“The recent failures of Silicon Valley Bank and Signature Bank, and the decision to approve Systemic Risk Exceptions to protect the uninsured depositors at those institutions, raised fundamental questions about the role of deposit insurance in the United States banking system,” Martin J. Gruenberg, chairman of the Federal Deposit Insurance Corp (FDIC), said in a statement.
“This report is an effort to place these recent developments in the context of the history, evolution, and purpose of deposit insurance since the FDIC was created in 1933.”
As part of its analysis of the banking crisis, the FDIC outlined three options for deposit insurance reforms.
The first, it said, would be a limited coverage option which maintains the current deposit insurance framework insuring depositors’ money by up to a certain limit — possibly higher than the current $250,000 limit.
The second would be an “unlimited coverage” option that extends unlimited deposit insurance coverage to all depositors.
The third would be “targeted coverage” which offers different deposit insurance limits across account types, where business payment accounts receive significantly higher coverage than other accounts.

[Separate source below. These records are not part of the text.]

2-Oxocarboxylic acid metabolism - Ursus arctos (brown bear)
KEGG pathway uah01210
Organism: Ursus arctos (brown bear) (Eukaryotes > Animals > Mammals > Carnivora)
Class: Pathway map

Citrate cycle, first carbon oxidation, oxaloacetate => 2-oxoglutarate (module M00010, complete in this genome):
(1) Oxaloacetate + Acetyl-CoA => Citrate. Citrate + CoA <=> Acetyl-CoA + H2O + Oxaloacetate (R00351, EC 2.3.3.1). Catalysed by citrate synthase: CS (113256426).
(2) Citrate => Isocitrate. Citrate <=> cis-Aconitate + H2O (R01325, EC 4.2.1.3). Catalysed by aconitate hydratase: ACO2 (113241726), ACO1 (113260538). Then: Isocitrate <=> cis-Aconitate + H2O (R01900, EC 4.2.1.3). Catalysed by aconitate hydratase: ACO2, ACO1. Alternatively: Citrate <=> Isocitrate (R01324, EC 4.2.1.3). Catalysed by aconitate hydratase: ACO2, ACO1.
(3) Isocitrate => 2-Oxoglutarate. Isocitrate + NADP+ <=> Oxalosuccinate + NADPH + H+ (R01899, EC 1.1.1.42). Catalysed by isocitrate dehydrogenase: IDH1 (113250517), IDH2 (113263704). Then: Oxalosuccinate <=> 2-Oxoglutarate + CO2 (R00268, EC 1.1.1.42). Catalysed by isocitrate dehydrogenase: IDH1, IDH2. Alternatively: Isocitrate + NADP+ <=> 2-Oxoglutarate + CO2 + NADPH + H+ (R00267, EC 1.1.1.42). Catalysed by isocitrate dehydrogenase: IDH1, IDH2. Alternatively: Isocitrate + NAD+ <=> 2-Oxoglutarate + CO2 + NADH + H+ (R00709, EC 1.1.1.41). Catalysed by isocitrate dehydrogenase (NAD+): IDH3B (113258411), IDH3A (113263797), IDH3G (113264916).

Further reactions:
- 3-Methyl-2-oxobutanoic acid <=> L-Valine. L-Valine + 2-Oxoglutarate <=> 3-Methyl-2-oxobutanoic acid + L-Glutamate (R01214, EC 2.6.1.42). Catalysed by branched-chain amino acid aminotransferase: BCAT2 (113243329), BCAT1 (113257794).
- (S)-3-Methyl-2-oxopentanoic acid <=> L-Isoleucine. L-Isoleucine + 2-Oxoglutarate <=> (S)-3-Methyl-2-oxopentanoic acid + L-Glutamate (R02199, EC 2.6.1.42). Catalysed by branched-chain amino acid aminotransferase: BCAT2, BCAT1.
- L-Glutamate => N-Acetyl-L-glutamate. Acetyl-CoA + L-Glutamate <=> CoA + N-Acetyl-L-glutamate (R00259, EC 2.3.1.1). Catalysed by N-acetylglutamate synthase: NAGS (113265368).
- N-Acetylornithine => L-Ornithine. N-Acetylornithine + H2O <=> Acetate + L-Ornithine (R00669, EC 3.5.1.14). Catalysed by aminoacylase: ACY1 (113256935).
- 2-Oxoglutarate <=> L-Glutamate. L-Alanine + 2-Oxoglutarate <=> Pyruvate + L-Glutamate (R00258, EC 2.6.1.2). Catalysed by alanine transaminase: GPT (113247624), GPT2 (113252205).
- Links 2-Oxoglutarate + L-Phenylalanine and L-Glutamate + Phenylpyruvate. L-Phenylalanine + 2-Oxoglutarate <=> Phenylpyruvate + L-Glutamate (R00694, EC 2.6.1.1). Catalysed by aspartate aminotransferase, cytoplasmic: GOT1 (113251814), GOT1L1 (113261997); aspartate aminotransferase, mitochondrial: GOT2 (113252314).
- Links 2-Oxoglutarate + L-Tyrosine and L-Glutamate + 3-(4-Hydroxyphenyl)pyruvate. L-Tyrosine + 2-Oxoglutarate <=> 3-(4-Hydroxyphenyl)pyruvate + L-Glutamate (R00734, EC 2.6.1.1). Catalysed by aspartate aminotransferase, cytoplasmic: GOT1, GOT1L1; aspartate aminotransferase, mitochondrial: GOT2.
- 2-Oxoglutarate => Succinyl-CoA. 2-Oxoglutarate + CoA + NAD+ <=> Succinyl-CoA + CO2 + NADH + H+ (R08549, EC 1.2.1.105). Catalysed by 2-oxoglutarate dehydrogenase E1 component: OGDHL (113243114), OGDH (113257822); dihydrolipoyl dehydrogenase: DLD (113258483); 2-oxoglutarate dehydrogenase E2 component (dihydrolipoamide succinyltransferase): DLST (113270325).
- 2-Oxoadipate => Glutaryl-CoA. 2-Oxoadipate + CoA + NAD+ <=> Glutaryl-CoA + CO2 + NADH + H+ (R01933, EC 1.2.1.-). Catalysed by dihydrolipoyl dehydrogenase: DLD; 2-oxoglutarate dehydrogenase E2 component (dihydrolipoamide succinyltransferase): DLST; 2-oxoadipate dehydrogenase E1 component: DHTKD1 (113241065).
- 2-Oxoadipate <=> L-2-Aminoadipate. L-2-Aminoadipate + 2-Oxoglutarate <=> 2-Oxoadipate + L-Glutamate (R01939, EC 2.6.1.39). Catalysed by kynurenine/2-aminoadipate aminotransferase: AADAT (113245470).
- Pyruvate => Acetyl-CoA. Pyruvate + CoA + NAD+ <=> Acetyl-CoA + CO2 + NADH + H+ (R00209, EC 1.2.1.104). Catalysed by pyruvate dehydrogenase E1 component subunit alpha: PDHA1 (113242248), PDHA2 (113263025); pyruvate dehydrogenase E1 component subunit beta: PDHB (113257022); dihydrolipoyl dehydrogenase: DLD; pyruvate dehydrogenase E2 component (dihydrolipoyllysine-residue acetyltransferase): DLAT (113260048).
- 3-Methyl-2-oxobutanoic acid => 2-Methylpropanoyl-CoA. 3-Methyl-2-oxobutanoic acid + CoA + NAD+ <=> 2-Methylpropanoyl-CoA + CO2 + NADH + H+ (R01210, EC 1.2.1.25). Catalysed by 2-oxoisovalerate dehydrogenase E1 component subunit alpha: BCKDHA (113243532); 2-oxoisovalerate dehydrogenase E1 component subunit beta: BCKDHB (113261078); dihydrolipoyl dehydrogenase: DLD; 2-oxoisovalerate dehydrogenase E2 component (dihydrolipoyl transacylase): DBT (113254355).
- 2-Oxobutanoate <=> (S)-2-Aminobutanoate. (S)-2-Aminobutanoate + 2-Oxoglutarate <=> 2-Oxobutanoate + L-Glutamate (R10991, EC 2.6.1.42). Catalysed by branched-chain amino acid aminotransferase: BCAT2, BCAT1.
- 2-Oxobutanoate <=> (S)-2-Aminobutanoate. L-Alanine + 2-Oxobutanoate <=> Pyruvate + (S)-2-Aminobutanoate (R10992, EC 2.6.1.44). Catalysed by alanine-glyoxylate transaminase / (R)-3-amino-2-methylpropionate-pyruvate transaminase: AGXT2 (113260880).
- (S)-3-Methyl-2-oxopentanoic acid => (S)-2-Methylbutanoyl-CoA. (S)-3-Methyl-2-oxopentanoic acid + CoA + NAD+ <=> (S)-2-Methylbutanoyl-CoA + CO2 + NADH + H+ (R03171, EC 1.2.1.25). Catalysed by 2-oxoisovalerate dehydrogenase E1 component subunit alpha: BCKDHA; 2-oxoisovalerate dehydrogenase E1 component subunit beta: BCKDHB; dihydrolipoyl dehydrogenase: DLD; 2-oxoisovalerate dehydrogenase E2 component (dihydrolipoyl transacylase): DBT.
- Oxaloacetate <=> L-Aspartate. L-Aspartate + 2-Oxoglutarate <=> Oxaloacetate + L-Glutamate (R00355, EC 2.6.1.1). Catalysed by aspartate aminotransferase, cytoplasmic: GOT1, GOT1L1; aspartate aminotransferase, mitochondrial: GOT2.
- 4-Methyl-2-oxopentanoate <=> L-Leucine. L-Leucine + 2-Oxoglutarate <=> 4-Methyl-2-oxopentanoate + L-Glutamate (R01090, EC 2.6.1.42). Catalysed by branched-chain amino acid aminotransferase: BCAT2, BCAT1.
- 4-Methyl-2-oxopentanoate => 3-Methylbutanoyl-CoA. 4-Methyl-2-oxopentanoate + CoA + NAD+ <=> 3-Methylbutanoyl-CoA + CO2 + NADH + H+ (R01651, EC 1.2.1.25). Catalysed by 2-oxoisovalerate dehydrogenase E1 component subunit alpha: BCKDHA; 2-oxoisovalerate dehydrogenase E1 component subunit beta: BCKDHB; dihydrolipoyl dehydrogenase: DLD; 2-oxoisovalerate dehydrogenase E2 component (dihydrolipoyl transacylase): DBT.
- L-Alanine <=> Pyruvate. L-Alanine + Glyoxylate <=> Pyruvate + Glycine (R00369, EC 2.6.1.44). Catalysed by alanine-glyoxylate transaminase / (R)-3-amino-2-methylpropionate-pyruvate transaminase: AGXT2; alanine-glyoxylate transaminase / serine-glyoxylate transaminase / serine-pyruvate transaminase: AGXT (113249581).
- Links 2-Oxo-5-methylthiopentanoic acid and Homomethionine. 2-Oxo-5-methylthiopentanoic acid + L-Amino acid <=> Homomethionine + 2-Oxo acid (R08622, EC 2.6.1.-). Catalysed by branched-chain amino acid aminotransferase: BCAT2, BCAT1.
- Links 2-Oxo-6-methylthiohexanoic acid and Dihomomethionine. 2-Oxo-6-methylthiohexanoic acid + L-Amino acid <=> Dihomomethionine + 2-Oxo acid (R08626, EC 2.6.1.-). Catalysed by branched-chain amino acid aminotransferase: BCAT2, BCAT1.

Modules complete in this genome:
- Lysine degradation, lysine => saccharopine => acetoacetyl-CoA (M00032)
- Citrate cycle, first carbon oxidation, oxaloacetate => 2-oxoglutarate (M00010)
- Pyruvate oxidation, pyruvate => acetyl-CoA (M00307)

The report surfaced as the FDIC closed San Francisco-based First Republic Bank, the third casualty in the country’s banking crisis. Top US bank JPMorgan Chase bought assets and deposits worth over $330 billion that belonged to First Republic, which has struggled since the collapse of Silicon Valley Bank and Signature Bank in March,
All depositors of First Republic Bank will become depositors of JPMorgan Chase Bank, and will have full access to all of their deposits, the FDIC said. As part of the transaction, First Republic Bank’s 84 offices in eight states will reopen as branches of JPMorgan Chase Bank.